── Exercise input ──

Alanine biosynthesis III

Organism: Lolium perenne
Source: Plant Reactome R-LPR-1119319; GO: alanine biosynthetic process (GO:0006523)

Inferred computationally, by protein orthology, from the curated rice pathway; names of forms and residue numbers follow that pathway's proteins.

Part of: Amino acid biosynthesis

Steps:

1. Conversion of L-Cys to L-Ala
Inputs: a protein L-cysteine + L-Cys
Outputs: L-Ala + a protein-S-sulfanylcysteine
Location: mitochondrial matrix
Enzyme or catalyst: LOC127346121, cysteine desulfurase activity (EC 2.8.1.7)
Where:
  L-Cys = L-cysteine zwitterion
  L-Ala = L-alanine zwitterion

Genes (1): LOC127346121
beta-Alanine metabolism - Mycolicibacterium aubagnense
KEGG pathway maub00410
Organism: Mycolicibacterium aubagnense (Prokaryotes > Bacteria > Actinomycetota > Mycolicibacterium)
Only part of this genome's gene assignments is listed here.
Class: Metabolism > Metabolism of other amino acids

[Reactions]
* Propanoyl-CoA <=> Propenoyl-CoA. Propanoyl-CoA + Oxygen <=> Propenoyl-CoA + Hydrogen peroxide (R12356, EC 1.3.3.6). Catalysed by acyl-CoA oxidase: MAUB_32320.
* Propenoyl-CoA <=> 3-Hydroxypropionyl-CoA. 3-Hydroxypropionyl-CoA <=> Propenoyl-CoA + H2O (R03045, EC 4.2.1.17). Catalysed by enoyl-CoA hydratase: MAUB_03550, MAUB_11390, MAUB_43020, MAUB_48500; 3-hydroxyacyl-CoA dehydrogenase / enoyl-CoA hydratase / 3-hydroxybutyryl-CoA epimerase: MAUB_39830.
* 3-Oxopropanoate => Acetyl-CoA. 3-Oxopropanoate + CoA + NAD+ <=> Acetyl-CoA + CO2 + NADH + H+ (R00705, EC 1.2.1.18, 1.2.1.27). Catalysed by malonate-semialdehyde dehydrogenase (acetylating) / methylmalonate-semialdehyde dehydrogenase: mmsA_1 (MAUB_04290), mmsA_2 (MAUB_21520).
* 3-Oxopropanoate => Acetyl-CoA. 3-Oxopropanoate + CoA + NADP+ <=> Acetyl-CoA + CO2 + NADPH + H+ (R00706, EC 1.2.1.18). Catalysed by malonate-semialdehyde dehydrogenase (acetylating) / methylmalonate-semialdehyde dehydrogenase: mmsA_1, mmsA_2.
* beta-Alanine <=> 3-Oxopropanoate. beta-Alanine + 2-Oxoglutarate <=> 3-Oxopropanoate + L-Glutamate (R00908, EC 2.6.1.19, 2.6.1.55). Catalysed by 4-aminobutyrate aminotransferase / (S)-3-amino-2-methylpropionate transaminase / 5-aminovalerate transaminase: MAUB_53390; taurine---2-oxoglutarate transaminase: MAUB_04280, MAUB_23740.
* beta-Alanine => Pantothenate. ATP + (R)-Pantoate + beta-Alanine <=> AMP + Diphosphate + Pantothenate (R02473, EC 6.3.2.1). Catalysed by pantoate--beta-alanine ligase: panC (MAUB_27750).
* L-Aspartate => beta-Alanine. L-Aspartate <=> beta-Alanine + CO2 (R00489, EC 4.1.1.11, 4.1.1.15). Catalysed by aspartate 1-decarboxylase: panD (MAUB_27740); glutamate decarboxylase: MAUB_20590.
* 3-Ureidopropionate <=> beta-Alanine. 3-Ureidopropionate + H2O <=> beta-Alanine + CO2 + Ammonia (R00905, EC 3.5.1.6). Catalysed by beta-ureidopropionase / N-carbamoyl-L-amino-acid hydrolase: MAUB_19850.
* 3-Aminopropanal => beta-Alanine. 3-Aminopropanal + NAD+ + H2O <=> beta-Alanine + NADH + H+ (R00904, EC 1.2.1.3). Catalysed by aldehyde dehydrogenase (NAD+): MAUB_11260, MAUB_12470, MAUB_12720, MAUB_12810, MAUB_34970, MAUB_36110, MAUB_38920, MAUB_40920.
* 4-Aminobutyraldehyde => 4-Aminobutanoate. 4-Aminobutyraldehyde + NAD+ + H2O <=> 4-Aminobutanoate + NADH + H+ (R02549, EC 1.2.1.3). Catalysed by aldehyde dehydrogenase (NAD+): MAUB_11260, MAUB_12470, MAUB_12720, MAUB_12810, MAUB_34970, MAUB_36110, MAUB_38920, MAUB_40920.
* 1,3-Diaminopropane => 3-Aminopropanal. 1,3-Diaminopropane + Oxygen + H2O <=> 3-Aminopropanal + Ammonia + Hydrogen peroxide (R03139, EC 1.4.3.21). Catalysed by primary-amine oxidase: tynA (MAUB_40580), MAUB_53440.
# Peptidoglycan biosynthesis - Dyadobacter pollutisoli
KEGG pathway dpf00550
Organism: Dyadobacter pollutisoli (Prokaryotes > Bacteria > Bacteroidota > Dyadobacter)
Class: Metabolism > Glycan biosynthesis and metabolism

Peptidoglycan is a macromolecule made of long aminosugar strands cross-linked by short peptides. It forms the cell wall in bacteria surrounding the cytoplasmic membrane. The glycan strands are typically comprised of repeating N-acetylglucosamine (GlcNAc) and N-acetylmuramic acid (MurNAc) disaccharides. Each MurNAc is linked to a peptide of three to five amino acid residues. Disaccharide subunits are first assembled on the cytoplasmic side of the bacterial membrane on a polyisoprenoid anchor (lipid I and II). Polymerization of disaccharide subunits by transglycosylases and cross-linking of glycan strands by transpeptidases occur on the other side of the membrane. Bacterial cell wall biosynthesis inhibitors form a major class of antibiotics.

## Reactions
  UDP-N-acetyl-alpha-D-glucosamine => UDP-N-acetyl-3-(1-carboxyvinyl)-D-glucosamine. Phosphoenolpyruvate + UDP-N-acetyl-alpha-D-glucosamine <=> UDP-N-acetyl-3-(1-carboxyvinyl)-D-glucosamine + Orthophosphate (R00660, EC 2.5.1.7). Catalysed by UDP-N-acetylglucosamine 1-carboxyvinyltransferase: murA (ON006_27970).
  UDP-N-acetyl-3-(1-carboxyvinyl)-D-glucosamine => UDP-N-acetylmuramate. UDP-N-acetylmuramate + NAD+ <=> UDP-N-acetyl-3-(1-carboxyvinyl)-D-glucosamine + NADH + H+ (R03191, EC 1.3.1.98). Catalysed by UDP-N-acetylmuramate dehydrogenase: murB (ON006_25955).
  UDP-N-acetylmuramate => UDP-N-acetylmuramoyl-L-alanine. ATP + UDP-N-acetylmuramate + L-Alanine <=> ADP + Orthophosphate + UDP-N-acetylmuramoyl-L-alanine (R03193, EC 6.3.2.8). Catalysed by UDP-N-acetylmuramate--alanine ligase: murC (ON006_23355).
  UDP-N-acetylmuramoyl-L-alanine => UDP-N-acetylmuramoyl-L-alanyl-D-glutamate. ATP + UDP-N-acetylmuramoyl-L-alanine + D-Glutamate <=> ADP + Orthophosphate + UDP-N-acetylmuramoyl-L-alanyl-D-glutamate (R02783, EC 6.3.2.9). Catalysed by UDP-N-acetylmuramoylalanine--D-glutamate ligase: murD (ON006_23370).
  UDP-N-acetylmuramoyl-L-alanyl-gamma-D-glutamyl-L-lysine + D-Alanyl-D-alanine => UDPMurNAc(oyl-L-Ala-D-gamma-Glu-L-Lys-D-Ala-D-Ala). ATP + UDP-N-acetylmuramoyl-L-alanyl-gamma-D-glutamyl-L-lysine + D-Alanyl-D-alanine <=> ADP + Orthophosphate + UDPMurNAc(oyl-L-Ala-D-gamma-Glu-L-Lys-D-Ala-D-Ala) (R04573, EC 6.3.2.10). Catalysed by Alr-MurF fusion protein: ON006_18650; UDP-N-acetylmuramoyl-tripeptide--D-alanyl-D-alanine ligase: ON006_29270.
  UDPMurNAc(oyl-L-Ala-D-gamma-Glu-L-Lys-D-Ala-D-Ala) + di-trans,poly-cis-Undecaprenyl phosphate => MurAc(oyl-L-Ala-D-gamma-Glu-L-Lys-D-Ala-D-Ala)-diphospho-undecaprenol. UDPMurNAc(oyl-L-Ala-D-gamma-Glu-L-Lys-D-Ala-D-Ala) + di-trans,poly-cis-Undecaprenyl phosphate <=> UMP + MurAc(oyl-L-Ala-D-gamma-Glu-L-Lys-D-Ala-D-Ala)-diphospho-undecaprenol (R05629, EC 2.7.8.13). Catalysed by phospho-N-acetylmuramoyl-pentapeptide-transferase: mraY (ON006_24165).
  MurAc(oyl-L-Ala-D-gamma-Glu-L-Lys-D-Ala-D-Ala)-diphospho-undecaprenol => Undecaprenyl-diphospho-N-acetylmuramoyl-(N-acetylglucosamine)-L-alanyl-gamma-D-glutamyl-L-lysyl-D-alanyl-D-alanine. MurAc(oyl-L-Ala-D-gamma-Glu-L-Lys-D-Ala-D-Ala)-diphospho-undecaprenol + UDP-N-acetyl-alpha-D-glucosamine <=> Undecaprenyl-diphospho-N-acetylmuramoyl-(N-acetylglucosamine)-L-alanyl-gamma-D-glutamyl-L-lysyl-D-alanyl-D-alanine + UDP (R05662, EC 2.4.1.227). Catalysed by UDP-N-acetylglucosamine--N-acetylmuramyl-(pentapeptide) pyrophosphoryl-undecaprenol N-acetylglucosamine transferase: murG (ON006_23360).
  UDP-N-acetylmuramoyl-L-alanyl-D-glutamate => UDP-N-acetylmuramoyl-L-alanyl-gamma-D-glutamyl-meso-2,6-diaminopimelate. ATP + UDP-N-acetylmuramoyl-L-alanyl-D-glutamate + meso-2,6-Diaminoheptanedioate <=> ADP + Orthophosphate + UDP-N-acetylmuramoyl-L-alanyl-gamma-D-glutamyl-meso-2,6-diaminopimelate (R02788, EC 6.3.2.13). Catalysed by UDP-N-acetylmuramoyl-L-alanyl-D-glutamate--2,6-diaminopimelate ligase: ON006_24160.
  UDP-N-acetylmuramoyl-L-alanyl-gamma-D-glutamyl-meso-2,6-diaminopimelate + D-Alanyl-D-alanine => UDP-N-acetylmuramoyl-L-alanyl-D-glutamyl-6-carboxy-L-lysyl-D-alanyl-D-alanine. ATP + UDP-N-acetylmuramoyl-L-alanyl-gamma-D-glutamyl-meso-2,6-diaminopimelate + D-Alanyl-D-alanine <=> ADP + Orthophosphate + UDP-N-acetylmuramoyl-L-alanyl-D-glutamyl-6-carboxy-L-lysyl-D-alanyl-D-alanine (R04617, EC 6.3.2.10). Catalysed by Alr-MurF fusion protein: ON006_18650; UDP-N-acetylmuramoyl-tripeptide--D-alanyl-D-alanine ligase: ON006_29270.
  UDP-N-acetylmuramoyl-L-alanyl-D-glutamyl-6-carboxy-L-lysyl-D-alanyl-D-alanine + di-trans,poly-cis-Undecaprenyl phosphate => Undecaprenyl-diphospho-N-acetylmuramoyl-L-alanyl-D-glutamyl-meso-2,6-diaminopimeloyl-D-alanyl-D-alanine. UDP-N-acetylmuramoyl-L-alanyl-D-glutamyl-6-carboxy-L-lysyl-D-alanyl-D-alanine + di-trans,poly-cis-Undecaprenyl phosphate <=> UMP + Undecaprenyl-diphospho-N-acetylmuramoyl-L-alanyl-D-glutamyl-meso-2,6-diaminopimeloyl-D-alanyl-D-alanine (R05630, EC 2.7.8.13). Catalysed by phospho-N-acetylmuramoyl-pentapeptide-transferase: mraY.
  Undecaprenyl-diphospho-N-acetylmuramoyl-L-alanyl-D-glutamyl-meso-2,6-diaminopimeloyl-D-alanyl-D-alanine => Undecaprenyl-diphospho-N-acetylmuramoyl-(N-acetylglucosamine)-L-alanyl-D-glutamyl-meso-2,6-diaminopimeloyl-D-alanyl-D-alanine. Undecaprenyl-diphospho-N-acetylmuramoyl-L-alanyl-D-glutamyl-meso-2,6-diaminopimeloyl-D-alanyl-D-alanine + UDP-N-acetyl-alpha-D-glucosamine <=> Undecaprenyl-diphospho-N-acetylmuramoyl-(N-acetylglucosamine)-L-alanyl-D-glutamyl-meso-2,6-diaminopimeloyl-D-alanyl-D-alanine + UDP (R05032, EC 2.4.1.227). Catalysed by UDP-N-acetylglucosamine--N-acetylmuramyl-(pentapeptide) pyrophosphoryl-undecaprenol N-acetylglucosamine transferase: murG.
  UDP-N-acetyl-3-(1-carboxyvinyl)-D-glucosamine => UDP-N-acetylmuramate. UDP-N-acetylmuramate + NADP+ <=> UDP-N-acetyl-3-(1-carboxyvinyl)-D-glucosamine + NADPH + H+ (R03192, EC 1.3.1.98). Catalysed by UDP-N-acetylmuramate dehydrogenase: murB.
  D-Alanine <=> D-Alanyl-D-alanine. ATP + 2 D-Alanine <=> ADP + Orthophosphate + D-Alanyl-D-alanine (R01150, EC 6.3.2.4). Catalysed by D-alanine-D-alanine ligase: ON006_18910.
  di-trans,poly-cis-Undecaprenol => di-trans,poly-cis-Undecaprenyl phosphate. ATP + di-trans,poly-cis-Undecaprenol <=> ADP + di-trans,poly-cis-Undecaprenyl phosphate (R05626, EC 2.7.1.66). Catalysed by undecaprenol kinase: ON006_19135.
  trans,trans-Farnesyl diphosphate => di-trans,poly-cis-Undecaprenyl diphosphate. trans,trans-Farnesyl diphosphate + 8 Isopentenyl diphosphate <=> di-trans,poly-cis-Undecaprenyl diphosphate + 8 Diphosphate (R06447, EC 2.5.1.31). Catalysed by undecaprenyl diphosphate synthase: ON006_28595.
  di-trans,poly-cis-Undecaprenyl diphosphate => di-trans,poly-cis-Undecaprenyl phosphate. di-trans,poly-cis-Undecaprenyl diphosphate + H2O <=> di-trans,poly-cis-Undecaprenyl phosphate + Orthophosphate (R05627, EC 3.6.1.27). Catalysed by undecaprenyl-diphosphatase: ON006_11130; undecaprenyl-diphosphatase: ON006_07990.

## Other genes on the map
  mtgA (ON006_16270): monofunctional biosynthetic peptidoglycan transglycosylase [K03814; EC 2.4.99.28]
  ON006_18440: transglycosylase domain-containing protein [K05366; EC 2.4.99.28, 3.4.16.4]
  ON006_19840: transglycosylase domain-containing protein [K05366; EC 2.4.99.28, 3.4.16.4]
  pbpC (ON006_25670): penicillin-binding protein 1C [K05367; EC 2.4.99.28]
  ON006_23365: FtsW/RodA/SpoVE family cell cycle protein [K03588; EC 2.4.99.28]
  rodA (ON006_14310): rod shape-determining protein RodA [K05837; EC 2.4.99.28]
  mrdA (ON006_14315): penicillin-binding protein 2 [K05515; EC 3.4.16.4]
  ON006_24155: penicillin-binding protein [K03587; EC 3.4.16.4]
  dacB (ON006_01895): D-alanyl-D-alanine carboxypeptidase/D-alanyl-D-alanine-endopeptidase [K07259; EC 3.4.16.4, 3.4.21.-]
  dacB (ON006_24960): D-alanyl-D-alanine carboxypeptidase/D-alanyl-D-alanine-endopeptidase [K07259; EC 3.4.16.4, 3.4.21.-]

───

* _Your instructions_
Starting at the first line of the entries above, please extract each line up to and including the line with "Outputs: L-Ala + a protein-S-sulfanylcysteine", unchanged, and add nothing.

* _Task answer_
Alanine biosynthesis III

Organism: Lolium perenne
Source: Plant Reactome R-LPR-1119319; GO: alanine biosynthetic process (GO:0006523)

Inferred computationally, by protein orthology, from the curated rice pathway; names of forms and residue numbers follow that pathway's proteins.

Part of: Amino acid biosynthesis

Steps:

1. Conversion of L-Cys to L-Ala
Inputs: a protein L-cysteine + L-Cys
Outputs: L-Ala + a protein-S-sulfanylcysteine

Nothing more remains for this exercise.